_WORK INSTRUCTIONS_
Output range, inclusive: from the line containing "Pathway figure: Rewiring" to the line containing "for Solar-Driven Water". Restate those lines from the data below word for word and only those.

RECORDS TO USE section start

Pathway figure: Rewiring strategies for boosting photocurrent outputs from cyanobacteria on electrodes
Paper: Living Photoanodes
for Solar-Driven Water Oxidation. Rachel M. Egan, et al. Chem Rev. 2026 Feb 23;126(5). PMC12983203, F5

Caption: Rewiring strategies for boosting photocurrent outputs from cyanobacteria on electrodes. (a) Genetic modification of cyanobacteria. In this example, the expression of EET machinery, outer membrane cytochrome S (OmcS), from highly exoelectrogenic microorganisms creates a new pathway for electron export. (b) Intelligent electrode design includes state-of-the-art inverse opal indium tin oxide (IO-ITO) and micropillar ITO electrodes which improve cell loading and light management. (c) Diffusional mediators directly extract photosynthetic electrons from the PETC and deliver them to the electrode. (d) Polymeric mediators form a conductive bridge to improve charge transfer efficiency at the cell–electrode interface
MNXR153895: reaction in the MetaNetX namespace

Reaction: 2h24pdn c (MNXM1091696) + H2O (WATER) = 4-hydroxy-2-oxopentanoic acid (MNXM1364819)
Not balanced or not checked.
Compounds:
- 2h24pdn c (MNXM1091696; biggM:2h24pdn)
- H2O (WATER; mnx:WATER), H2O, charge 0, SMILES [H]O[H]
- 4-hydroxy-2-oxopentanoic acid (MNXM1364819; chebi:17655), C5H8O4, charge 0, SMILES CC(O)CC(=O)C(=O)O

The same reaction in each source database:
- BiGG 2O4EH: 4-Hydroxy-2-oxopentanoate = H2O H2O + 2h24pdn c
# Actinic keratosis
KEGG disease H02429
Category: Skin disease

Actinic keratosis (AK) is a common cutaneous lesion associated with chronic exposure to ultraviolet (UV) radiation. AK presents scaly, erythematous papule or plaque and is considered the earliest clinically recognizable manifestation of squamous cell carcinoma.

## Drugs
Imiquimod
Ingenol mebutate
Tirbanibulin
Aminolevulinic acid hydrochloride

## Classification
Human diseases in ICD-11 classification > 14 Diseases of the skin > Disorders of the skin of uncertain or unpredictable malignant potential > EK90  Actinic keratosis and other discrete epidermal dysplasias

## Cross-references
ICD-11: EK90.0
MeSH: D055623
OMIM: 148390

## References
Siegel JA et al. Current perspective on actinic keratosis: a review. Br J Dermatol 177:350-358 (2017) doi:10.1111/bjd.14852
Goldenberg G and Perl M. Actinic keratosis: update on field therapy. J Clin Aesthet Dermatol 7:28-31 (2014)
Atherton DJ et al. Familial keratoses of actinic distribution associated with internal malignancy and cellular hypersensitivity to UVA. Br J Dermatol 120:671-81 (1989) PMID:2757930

RECORDS TO USE section end
RECORDS TO USE section start

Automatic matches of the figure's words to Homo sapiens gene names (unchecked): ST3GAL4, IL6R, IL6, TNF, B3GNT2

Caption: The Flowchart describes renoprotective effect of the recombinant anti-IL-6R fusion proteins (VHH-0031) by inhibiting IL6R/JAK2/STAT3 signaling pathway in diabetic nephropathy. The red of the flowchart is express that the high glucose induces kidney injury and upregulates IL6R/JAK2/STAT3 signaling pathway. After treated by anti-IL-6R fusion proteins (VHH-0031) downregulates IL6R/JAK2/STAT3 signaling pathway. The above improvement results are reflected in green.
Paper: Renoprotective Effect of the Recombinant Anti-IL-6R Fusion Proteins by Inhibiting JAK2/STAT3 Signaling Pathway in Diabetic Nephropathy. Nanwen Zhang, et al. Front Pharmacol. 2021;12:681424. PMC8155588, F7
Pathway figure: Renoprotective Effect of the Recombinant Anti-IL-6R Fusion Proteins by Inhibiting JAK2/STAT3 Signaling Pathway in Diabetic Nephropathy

RECORDS TO USE section end

_TASK OUTPUT_
Pathway figure: Rewiring strategies for boosting photocurrent outputs from cyanobacteria on electrodes
Paper: Living Photoanodes
for Solar-Driven Water Oxidation. Rachel M. Egan, et al. Chem Rev. 2026 Feb 23;126(5). PMC12983203, F5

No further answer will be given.